A mind-blowing technique for cleaning deep-fry oil using gelatin

Originally published at: http://boingboing.net/2016/10/03/a-mind-blowing-technique-for-c.html

3 Likes

Amazing! Thanks Mark!

What brand of coconut oil do you use?

If its a solid coconut oil I don’t think it will work. The method relies on the gelatin coagulating and solidifying while the oil remains liquid. The gelatin sinks down through the oil, picking up all the crud and setting after it sinks to the bottom. If the oil is solidifying at the same rate, or faster, than the gelatin can. You’re not going to get that effect.

If its a liquid oil it works GREAT. I’ve been shocked at how clean it leaves the oil. Though I’ve found it useful to use a bit more gelatin for the volume of water recommended. You get a harder crud puck thats easier to remove.

4 Likes

Wonder if this would work with agar-agar instead of gelatin? (I’m a vegetarian, so I don’t use powdered cow bits, and I don’t deep-fry often enough to try this myself.)

I would think anything that gels over time/based on temperature, rather than immediately. And is water but not oil soluble. Should work. So Agar definitely might. But agar is also used as an emulsifier, so depending how it works on that front it might just lock the water up in suspension with the oil. IIRC the serious eats guys mentioned testing veg friendly alternatives and other agents in the comments.

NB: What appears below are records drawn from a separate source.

Reaction sequence 1
Step 1: Pyruvate => (S)-2-Acetolactate. (S)-2-Acetolactate + CO2 <=> 2 Pyruvate (R00226, EC 2.2.1.6). Catalysed by acetolactate synthase I/II/III large subunit: 122281159; acetolactate synthase I/III small subunit: 122278576, 122317180.
Step 2: (S)-2-Acetolactate <=> 3-Hydroxy-3-methyl-2-oxobutanoic acid (R05071, EC 1.1.1.86). Catalysed by ketol-acid reductoisomerase: 122304099, 122307563.
Step 3: 3-Hydroxy-3-methyl-2-oxobutanoic acid => (R)-2,3-Dihydroxy-3-methylbutanoate. (R)-2,3-Dihydroxy-3-methylbutanoate + NADP+ <=> 3-Hydroxy-3-methyl-2-oxobutanoic acid + NADPH + H+ (R04440, EC 1.1.1.86). Catalysed by ketol-acid reductoisomerase: 122304099, 122307563.
Alternative to steps 2-3: (S)-2-Acetolactate => (R)-2,3-Dihydroxy-3-methylbutanoate. (R)-2,3-Dihydroxy-3-methylbutanoate + NADP+ <=> (S)-2-Acetolactate + NADPH + H+ (R04439, EC 1.1.1.86). Catalysed by ketol-acid reductoisomerase: 122304099, 122307563.
Step 4: (R)-2,3-Dihydroxy-3-methylbutanoate => 3-Methyl-2-oxobutanoic acid. (R)-2,3-Dihydroxy-3-methylbutanoate <=> 3-Methyl-2-oxobutanoic acid + H2O (R04441, EC 4.2.1.9). Catalysed by dihydroxy-acid dehydratase: 122300293, 122316403.
Step 5: 3-Methyl-2-oxobutanoic acid <=> L-Valine. L-Valine + 2-Oxoglutarate <=> 3-Methyl-2-oxobutanoic acid + L-Glutamate (R01214, EC 2.6.1.42). Catalysed by branched-chain amino acid aminotransferase: 122296401, 122311416, 122315510.
Step 6: New starting compound: 2-Oxobutanoate => (S)-2-Aceto-2-hydroxybutanoate. Pyruvate + 2-Oxobutanoate <=> (S)-2-Aceto-2-hydroxybutanoate + CO2 (R08648, EC 2.2.1.6). Catalysed by acetolactate synthase I/II/III large subunit: 122281159; acetolactate synthase I/III small subunit: 122278576, 122317180.
Step 7: (S)-2-Aceto-2-hydroxybutanoate <=> (R)-3-Hydroxy-3-methyl-2-oxopentanoate (R05069, EC 1.1.1.86). Catalysed by ketol-acid reductoisomerase: 122304099, 122307563.
Step 8: (R)-3-Hydroxy-3-methyl-2-oxopentanoate => (R)-2,3-Dihydroxy-3-methylpentanoate. (R)-2,3-Dihydroxy-3-methylpentanoate + NADP+ <=> (R)-3-Hydroxy-3-methyl-2-oxopentanoate + NADPH + H+ (R05068, EC 1.1.1.86). Catalysed by ketol-acid reductoisomerase: 122304099, 122307563.
Step 9: (R)-2,3-Dihydroxy-3-methylpentanoate => (S)-3-Methyl-2-oxopentanoic acid. (R)-2,3-Dihydroxy-3-methylpentanoate <=> (S)-3-Methyl-2-oxopentanoic acid + H2O (R05070, EC 4.2.1.9). Catalysed by dihydroxy-acid dehydratase: 122300293, 122316403.
Step 10: (S)-3-Methyl-2-oxopentanoic acid <=> L-Isoleucine. L-Isoleucine + 2-Oxoglutarate <=> (S)-3-Methyl-2-oxopentanoic acid + L-Glutamate (R02199, EC 2.6.1.42). Catalysed by branched-chain amino acid aminotransferase: 122296401, 122311416, 122315510.
Clostridium_sp_M62 (aitorres2/Analysis-of-Metabolic-Interactions-in-a-Synthetic-Consortium-Including-Butyrogenic-Gut-Microbes): folate polyglutamylation
Organism: an organism or community that the file does not name
3 reactions and 2 genes.

1. Formate:tetrahydrofolate ligase (ADP-forming), EC 6.3.4.3
   ATP + Formate + Tetrahydrofolate => Phosphate + ADP + 10-Formyltetrahydrofolate  (cytosol)
   Genes: contig_34_70185_68521

2. 10-Formyltetrahydrofolate:L-glutamate ligase (ADP-forming), EC 6.3.2.12
   ATP + L-Glutamate + 10-Formyltetrahydrofolate => Phosphate + H+ + ADP + 10-Formyl-THF-L-glutamate  (cytosol)
   Genes: contig_30_115136_113868

3. 7,8-dihydropteroate:L-glutamate ligase (ADP-forming), EC 6.3.2.12
   ATP + L-Glutamate + Dihydropteroate => Phosphate + H+ + ADP + Dihydrofolate  (cytosol)
   Genes: contig_30_115136_113868

Genes: contig_34_70185_68521, contig_30_115136_113868
- 3-Oxooctodecanoyl-ACP + NADPH + H+ ⇌ 3-Hydroxyoctodecanoyl-ACP + NADP in the cytosol. 3-Hydroxyoctodecanoyl-ACP:NADP+ oxidoreductase (EC 1.1.1.0), encoded by UCF96460.1 or UCF96915.1 or UCF95932.1 or UCF96461.1 or UCF96372.1 or UCF97805.1 or UCF96080.1.
- 3-Hydroxyoctodecanoyl-ACP ⇌ trans-Octodec-2-enoyl-ACP + H2O in the cytosol. trans-Octodec-2-enoyl-ACP hydro-lyase (EC 4.2.1.0), encoded by UCG00012.1.
- Isopentadecanoyllipoteichoic acid (n=24), linked, unsubstituted + 24 UDP-N-acetylglucosamine ⇌ Isopentadecanoyllipoteichoic acid (n=24), linked, N-acetyl-D-glucosamine + 24 UDP in the cytosol. isopentadecanoyl-lipoteichoic acid synthesis (n=24), linked, N-acetylglucosamine substituted (EC 2.7.8.-), encoded by UCF97166.1.
- Phosphate + Trehalose 6-phosphate ⇌ D-glucose-6-phosphate + beta-D-Glucose 1-phosphate in the cytosol. trehalose 6-phosphate:phosphate b-D-glucosyltransferase (EC 2.4.1.216), encoded by UCF99922.1.
- 9-methyl-3-oxo-decanoyl-ACP + NADPH + H+ ⇌ 9-methyl-3-hydroxy-decanoyl-ACP + NADP in the cytosol. 9-methyl-3-oxo-decanoyl-ACP:NADP+ oxidoreductase (EC 1.1.1.0), encoded by UCF96460.1 or UCF96915.1 or UCF95932.1 or UCF96461.1 or UCF96372.1 or UCF97805.1 or UCF96080.1.
- 2-Acyl-sn-glycero-3-phosphoethanolamine tetradec-7-enoyl + H2O → H+ + Glycerophosphoethanolamine + tetradecenoate in the cytosol. Lysophospholipase L2 (2-acylglycerophosphoethanolamine, n-C14:1) (EC 3.1.1.5), encoded by UCF99806.1.
- fa1 + ATP + CoA → fa1coa + PPi + AMP in the cytosol. FACOAL140(ISO) (EC 6.2.1.3), encoded by UCF96362.1 or UCF99258.1.
- 1,2-dioctadec-11-enoyl-sn-glycerol 3-phosphate + CTP → PPi + H+ + CDP-1,2-dioctadec-11-enoylglycerol in the cytosol. CDP-diacylglycerol synthetase (n-C18:1) (EC 2.7.7.41), encoded by UCF96222.1.
- 1,2-dihexadecanoyl-sn-glycerol 3-phosphate + CTP → PPi + H+ + CDP-1,2-dihexadecanoylglycerol in the cytosol. CDP-diacylglycerol synthetase (n-C16:0) (EC 2.7.7.41), encoded by UCF96222.1.
- Isopentenyldiphosphate + pendp → PPi + H+ + all-trans-Hexaprenyl diphosphate in the cytosol. PPTT (EC 2.5.1.-, 2.5.1.33), encoded by UCF98693.1.
- all-trans-Hexaprenyl diphosphate + Isopentenyldiphosphate → all-trans-Heptaprenyl diphosphate + PPi + H+ in the cytosol. trans-hexaprenyltranstransferase (EC 2.5.1.-, 2.5.1.30), encoded by UCF98693.1.
- Isopentenyldiphosphate + all-trans-Heptaprenyl diphosphate → PPi + H+ + Farnesylfarnesylgeraniol in the cytosol. rxn12008 (EC 2.5.1.-), no gene assigned.
- 4a-Hydroxytetrahydrobiopterin ⇌ Dihydrobiopterin + H2O in the cytosol. 4a-hydroxytetrahydrobiopterin hydro-lyase (EC 4.2.1.96), encoded by UCF99717.1.
- fa11 + ATP + CoA → fa11coa + PPi + AMP in the cytosol. FACOAL170(ISO) (EC 6.2.1.3), encoded by UCF96362.1 or UCF99258.1.
- H2O + H+ + L-2-Lysophosphatidylethanolamine → Glycerophosphoethanolamine + ocdca in the cytosol. Lysophospholipase L1 (2-acylglycerophosphoethanolamine, n-C18:0) (periplasm) (EC 3.1.1.5), encoded by UCF99806.1.
- Stearoyllipoteichoic acid (n=24), linked, unsubstituted + 24 UDP-N-acetylglucosamine ⇌ Stearoyllipoteichoic acid (n=24), linked, N-acetyl-D-glucosamine + 24 UDP in the cytosol. stearoyl-lipoteichoic acid synthesis (n=24), linked, N-acetylglucosamine substituted (EC 2.7.8.-), encoded by UCF97166.1.
- fa3 + ATP + CoA → fa3coa + PPi + AMP in the cytosol. FACOAL150(ISO) (EC 6.2.1.3), encoded by UCF96362.1 or UCF99258.1.
- 1,2-diisopentadecanoyl-sn-glycerol 3-phosphate + CTP → PPi + H+ + CDP-1,2-diisopentadecanoylglycerol in the cytosol. isopentadecanoyl-phosphatidate cytidylyltransferase (EC 2.7.7.41), encoded by UCF96222.1.
6987. PAS chr3 0999 OG M1 M8 GLNG Golgi N linked glycosylation II sec Mnn2pA complex (PAS_chr3_0999_GLNG_Golgi_N_linked_glycosylation_II_sec_Mnn2pA_complex)
   0.2 GDP-D-mannose + PAS_chr3_0999_OG_M1_M8_GNG_G3 -> 0.2 GDP + PAS_chr3_0999_OG_M1_M8_GNG_G4  (Golgi)

6988. PAS chr3 0999 OG M1 M8 GNG G4 GLOG Golgi O linked manosylation I sec KTR complex (PAS_chr3_0999_GLOG_Golgi_O_linked_manosylation_I_sec_KTR_complex)
   2 GDP-D-mannose + PAS_chr3_0999_OG_M1_M8_GNG_G4 -> 2 GDP + PAS_chr3_0999_OG_M1_M8_GNG_G4_GOG_G1  (Golgi)

6989. PAS_chr3_0999_OG_M1_M8_GNG_G4_GOG_G1 Mature (PAS_chr3_0999_Mature)
   PAS_chr3_0999_OG_M1_M8_GNG_G4_GOG_G1 -> PAS_chr3_0999_OG_M1_M8_GNG_G4_GOG_G1_mature  (Golgi)

6990. PAS chr3 0999 OG M1 M8 GLNG Golgi N linked glycosylation II sec Mnn2pB complex (PAS_chr3_0999_GLNG_Golgi_N_linked_glycosylation_II_sec_Mnn2pB_complex)
   0.2 GDP-D-mannose + PAS_chr3_0999_OG_M1_M8_GNG_G3 -> 0.2 GDP + PAS_chr3_0999_OG_M1_M8_GNG_G4  (Golgi)

6991. PAS chr3 0999 OG M1 M8 GLNG Golgi N linked glycosylation II sec Mnn2pC complex (PAS_chr3_0999_GLNG_Golgi_N_linked_glycosylation_II_sec_Mnn2pC_complex)
   0.2 GDP-D-mannose + PAS_chr3_0999_OG_M1_M8_GNG_G3 -> 0.2 GDP + PAS_chr3_0999_OG_M1_M8_GNG_G4  (Golgi)

6992. PAS_chr3_1011_DSB_PDI_BIP_NEFS_complex Formation of folding complex with Kar2ATP and disulfide bond formation (PAS_chr3_1011_DSB_sec_BIP_NEFS_complex)
   11.55 ATP + 11.55 H2O + PAS_chr3_1011 -> 11.55 ADP + 11.55 Phosphate + 11.55 H+ + PAS_chr3_1011_Kar2ATPcplx  (endoplasmic reticulum)

6993. PAS chr3 1011 DSB ERAD sec Dsk2p Rad23p Uba1p complex (PAS_chr3_1011_ERAD7C_sec_Dsk2p_Rad23p_Uba1p_complex)
   PAS_chr3_1011_DSB_misf_G6 -> PAS_chr3_1011_misfolding  (cytoplasm)

6994. PAS_chr3_1011_degradation_misfolding_c
   PAS_chr3_1011_misfolding -> PAS_chr3_1011_subunit  (cytoplasm)

6995. r_PAS_chr3_1011_subunit_degradation
   600 H2O + 600 ATP + PAS_chr3_1011_subunit -> 600 H+ + 600 Phosphate + 17 L-Glutamine + 25 L-Glutamate + 600 ADP + 8 L-Methionine + 28 L-Serine + 32 L-Alanine + 27 L-Aspartate + 51 Glycine + 21 L-Asparagine + 13 L-Arginine + 4 L-Tryptophan + 18 L-Phenylalanine + 41 L-Lysine + 18 L-Tyrosine + 24 L-Threonine + 3 L-Cysteine + 35 L-Leucine + 10 L-Histidine + 45 L-Valine + 11 L-Proline + 32 L-Isoleucine  (cytoplasm)

6996. PAS_chr3_1011_DSB Mature (PAS_chr3_1011_Mature)
   PAS_chr3_1011_DSB -> PAS_chr3_1011_DSB_mature  (Golgi)

6997. PAS_chr3_1012 folding into m (PAS_chr3_1012_folding_m)
   PAS_chr3_1012_peptide -> PAS_chr3_1012_folding  (mitochondrion)

6998. PAS_chr3_1012 Misfolding (PAS_chr3_1012_misfold_m)
   PAS_chr3_1012_folding -> PAS_chr3_1012_misfolding  (mitochondrion)

6999. PAS_chr3_1012 Misfolding (PAS_chr3_1012_degradation_misfolding_m)
   PAS_chr3_1012_misfolding -> PAS_chr3_1012_subunit  (mitochondrion)

7000. PAS_chr3_1021 folding into m (PAS_chr3_1021_folding_m)
   PAS_chr3_1021_peptide -> PAS_chr3_1021_folding  (mitochondrion)

7001. PAS_chr3_1021 Misfolding (PAS_chr3_1021_misfold_m)
   PAS_chr3_1021_folding -> PAS_chr3_1021_misfolding  (mitochondrion)

7002. PAS_chr3_1021 Misfolding (PAS_chr3_1021_degradation_misfolding_m)
   PAS_chr3_1021_misfolding -> PAS_chr3_1021_subunit  (mitochondrion)

7003. PAS_chr3_1033_degradation_misfolding_c
   PAS_chr3_1033_misfolding -> PAS_chr3_1033_subunit  (cytoplasm)

7004. r_PAS_chr3_1033_subunit_degradation
   465 H2O + 465 ATP + PAS_chr3_1033_subunit -> 465 H+ + 465 Phosphate + 15 L-Glutamine + 26 L-Glutamate + 465 ADP + 3 L-Methionine + 25 L-Serine + 18 L-Alanine + 21 L-Aspartate + 28 Glycine + 17 L-Asparagine + 18 L-Arginine + 5 L-Tryptophan + 27 L-Phenylalanine + 20 L-Lysine + 16 L-Tyrosine + 20 L-Threonine + 4 L-Cysteine + 30 L-Leucine + 11 L-Histidine + 23 L-Valine + 22 L-Proline + 10 L-Isoleucine  (cytoplasm)

7005. PAS chr3 1033 OG M1 GLOG Golgi O linked manosylation I sec KTR complex (PAS_chr3_1033_GLOG_Golgi_O_linked_manosylation_I_sec_KTR_complex)
   4 GDP-D-mannose + PAS_chr3_1033_OG_M1 -> 4 GDP + PAS_chr3_1033_OG_M1_GOG_G1  (Golgi)

7006. PAS_chr3_1033_OG_M1_GOG_G1 Mature (PAS_chr3_1033_Mature)
   PAS_chr3_1033_OG_M1_GOG_G1 -> PAS_chr3_1033_OG_M1_GOG_G1_mature  (Golgi)

7007. PAS chr3 1040 ERAD misfold sec Kar2p complex (PAS_chr3_1040_misfold_ERAD_sec_Kar2p_complex)
   4 ATP + 4 H2O + PAS_chr3_1040 -> 4 ADP + 4 Phosphate + 4 H+ + PAS_chr3_1040_misf  (endoplasmic reticulum)

7008. PAS_chr3_1040_ERAD2B
   PAS_chr3_1040_misf -> PAS_chr3_1040_misf_G1  (endoplasmic reticulum)

7009. PAS_chr3_1040_ER no real function3 (PAS_chr3_1040_ERAD3B)
   PAS_chr3_1040_misf_G1 -> PAS_chr3_1040_misf_G2  (endoplasmic reticulum)

7010. PAS_chr3_1040_ER no real function4 (PAS_chr3_1040_ERAD4B)
   PAS_chr3_1040_misf_G2 -> PAS_chr3_1040_misf_G3  (endoplasmic reticulum)

7011. PAS chr3 1040 GPImisfoldII (PAS_chr3_1040_ERAD5B)
   PAS_chr3_1040_misf_G3 -> PAS_chr3_1040_misf_G4  (endoplasmic reticulum)

7012. PAS_chr3_1040_Survaliancecplx formation of misfoled protein_Yos9p_Hrd3p_Hrd1p_Usa1p_Der1p (PAS_chr3_1040_ERADL_sec_Ubc6p_Ubc7p_Yos9p_Hrd1p_Hrd3p_Der1p_Usa1p_complex)
   PAS_chr3_1040_misf_G4 -> PAS_chr3_1040_misf_G5  (endoplasmic reticulum)

7013. PAS_chr3_1040_cycle_accumulation
   PAS_chr3_1040_misf -> PAS_chr3_1040_misf2  (endoplasmic reticulum)

7014. PAS chr3 1040 cycle accumulation sec acc kar2p complex (PAS_chr3_1040_cycle_accumulation_sec_acc_Kar2p_complex)
   40 ATP + 40 H2O + PAS_chr3_1040_misf2 -> 40 ADP + 40 Phosphate + 40 H+ + PAS_chr3_1040_misfolding_acc  (endoplasmic reticulum)

7015. PAS chr3 1040 ERAD sec Dsk2p Rad23p Uba1p complex (PAS_chr3_1040_ERAD7C_sec_Dsk2p_Rad23p_Uba1p_complex)
   PAS_chr3_1040_misf_G6 -> PAS_chr3_1040_misfolding  (cytoplasm)

7016. PAS_chr3_1040_degradation_misfolding_c
   PAS_chr3_1040_misfolding -> PAS_chr3_1040_subunit  (cytoplasm)

7017. r_PAS_chr3_1040_subunit_degradation
   180 H2O + 180 ATP + PAS_chr3_1040_subunit -> 180 H+ + 180 Phosphate + 7 L-Glutamine + L-Glutamate + 180 ADP + 3 L-Methionine + 9 L-Serine + 16 L-Alanine + 3 L-Aspartate + 19 Glycine + 2 L-Asparagine + 4 L-Arginine + 6 L-Phenylalanine + 3 L-Lysine + 4 L-Tyrosine + 7 L-Threonine + 4 L-Cysteine + 20 L-Leucine + 14 L-Valine + 3 L-Proline + 15 L-Isoleucine  (cytoplasm)

7018. PAS_chr3_1040_COPII_TransM_ERGL1B_sec_Sec12p_Sar1p_Sec23p_Sec24p_Bet1p_Bos1p_complex Pre budding complex forming for soluble proteins (PAS_chr3_1040_COPII_TransM_ERGL1B_sec_Sec12p_Sar1p_Sec23p_Sec24p_Bet1p_Bos1p_complex)
   H2O + GTP + PAS_chr3_1040 -> Phosphate + H+ + GDP + PAS_chr3_1040_COP_coated  (endoplasmic reticulum)

7019. PAS_chr3_1040_COPII_TransM_ERGL1B_sec_Sec12p_Sar1p_Shl23p_Lst1p_Bet1p_Bos1p_complex Pre budding complex forming for soluble proteins (PAS_chr3_1040_COPII_TransM_ERGL1B_sec_Sec12p_Sar1p_Shl23p_Lst1p_Bet1p_Bos1p_complex)
   H2O + GTP + PAS_chr3_1040 -> Phosphate + H+ + GDP + PAS_chr3_1040_COP_coated  (endoplasmic reticulum)

7020. PAS_chr3_1040 Mature (PAS_chr3_1040_Mature)
   PAS_chr3_1040 -> PAS_chr3_1040_mature  (Golgi)

7021. PAS_chr3_1088 folding into n (PAS_chr3_1088_folding_n)
   PAS_chr3_1088_peptide -> PAS_chr3_1088_folding  (nucleus)

7022. PAS_chr3_1088 Misfolding (PAS_chr3_1088_misfold_n)
   PAS_chr3_1088_folding -> PAS_chr3_1088_misfolding  (nucleus)

7023. PAS_chr3_1088 Misfolding (PAS_chr3_1088_degradation_misfolding_n)
   PAS_chr3_1088_misfolding -> PAS_chr3_1088_subunit  (nucleus)

7024. PAS_chr3_1093_degradation_misfolding_c
   PAS_chr3_1093_misfolding -> PAS_chr3_1093_subunit  (cytoplasm)

7025. r_PAS_chr3_1093_subunit_degradation
   1045 H2O + 1045 ATP + PAS_chr3_1093_subunit -> 1045 H+ + 1045 Phosphate + 34 L-Glutamine + 57 L-Glutamate + 1045 ADP + 29 L-Methionine + 68 L-Serine + 48 L-Alanine + 40 L-Aspartate + 42 Glycine + 33 L-Asparagine + 28 L-Arginine + 15 L-Tryptophan + 56 L-Phenylalanine + 33 L-Lysine + 30 L-Tyrosine + 38 L-Threonine + 8 L-Cysteine + 89 L-Leucine + 23 L-Histidine + 46 L-Valine + 26 L-Proline + 62 L-Isoleucine  (cytoplasm)

7026. PAS chr3 1093 M8 GLNG Golgi N linked glycosylation I sec Och1p complex (PAS_chr3_1093_GLNG_Golgi_N_linked_glycosylation_I_sec_Och1p_complex)
   2 GDP-D-mannose + PAS_chr3_1093_M8 -> 2 GDP + PAS_chr3_1093_M8_GNG_G1  (Golgi)

7027. PAS chr3 1093 M8 GLNG Golgi N linked glycosylation II sec MPOLI complex (PAS_chr3_1093_GLNG_Golgi_N_linked_glycosylation_II_sec_MPOLI_complex)
   3.6 GDP-D-mannose + PAS_chr3_1093_M8_GNG_G1 -> 3.6 GDP + PAS_chr3_1093_M8_GNG_G2  (Golgi)

7028. PAS chr3 1093 M8 GLNG Golgi N linked glycosylation III sec MPoLII complex (PAS_chr3_1093_GLNG_Golgi_N_linked_glycosylation_III_sec_MPoLII_complex)
   12 GDP-D-mannose + PAS_chr3_1093_M8_GNG_G2 -> 12 GDP + PAS_chr3_1093_M8_GNG_G3  (Golgi)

Kenji is a modern wizard. for kitchens.

1 Like

Okay, this was first posted back in June. When is he going to post a followup? Or is he still using that one pot of oil?

1 Like

You eat that much fried food?

pectin is gelatin from apples and other vegetables and I see it more often than animal gelatin or at least as often.

2 Likes

Pectin is not gelatin. Gelatin is a protein. Pectin is a polysaccharide, a type of carbohydrate. Gelatin can only come from animal sources as its rendered from collegen. Though pectin and collegen have some what equivalent roles in animals and plants respectively.

I do think pectin produces an end result closest to gelatin. But it’s gelling ability is heavily dependant on pH and the presence of sugar. I don’t think pectin will gell in plain water. So it likely wouldn’t work. And using sweetened water would very well be a disaster.

3 Likes

far out. I just used it as a reliable substitute in cooking and my mom’s cookbook called it “vegetable gelatin”. Must be marketing creep.

Vegetable or vegetarian gelatin is a common trade name for some plant derived gels and stabilisers. Including those based on pectin or agar. But gelatin itself is a specific molecule.

So far as I know pectin won’t work in savory or unflavored applications. Because it needs sugar to form a strong gel, or to gel at all. Acid can strengthen the gel without additional sugar, but there needs to be some sugar.

So pectin alone won’t gel enough to do the job here. Sweetened pectin is a bad idea. Some of the water and gelatin stays suspended in the oil. And foams out when you reheat it. The gelatin Browns off and drops to the bottom, the water boils off. Sugar in the mix means sweet oil and badly scorched sugar instead of browned proteins. So, barf.

2 Likes

So it’s pretty important to note that filtering is not the only concern for reusing frying oil. Oil will degrade over multiple heating/cooling cycles, and using oil that has degraded a lot can be a big risk factor for starting a fire in the kitchen.

1 Like

I’ve only cleaned the same oil this way twice so far. But part of what makes it so promising is that it doesn’t just seem to pull out the typical crud built up by frying as with typical filtration. It significantly lightens the color of used oil. Leaving it almost as clean, odorless, light as fresh oil. So it seems to remove some portion of the degraded part of the oil as well. People have been reporting a significant increase in the number of uses before the oil gets scuzzy.

It’s not gonna make your oil last for ever, but it apparently makes it last much longer. The most uses I’ve gotten out of oil filtered the other ways before it got gross is 3 or 4. More towards 4 if I dilute it with fresh oil. I plan to keep the oil I have now going as long as I can. I’ve been really shocked to see how clean this makes it. No sign of darkening at all.

1 Like

This topic was automatically closed after 5 days. New replies are no longer allowed.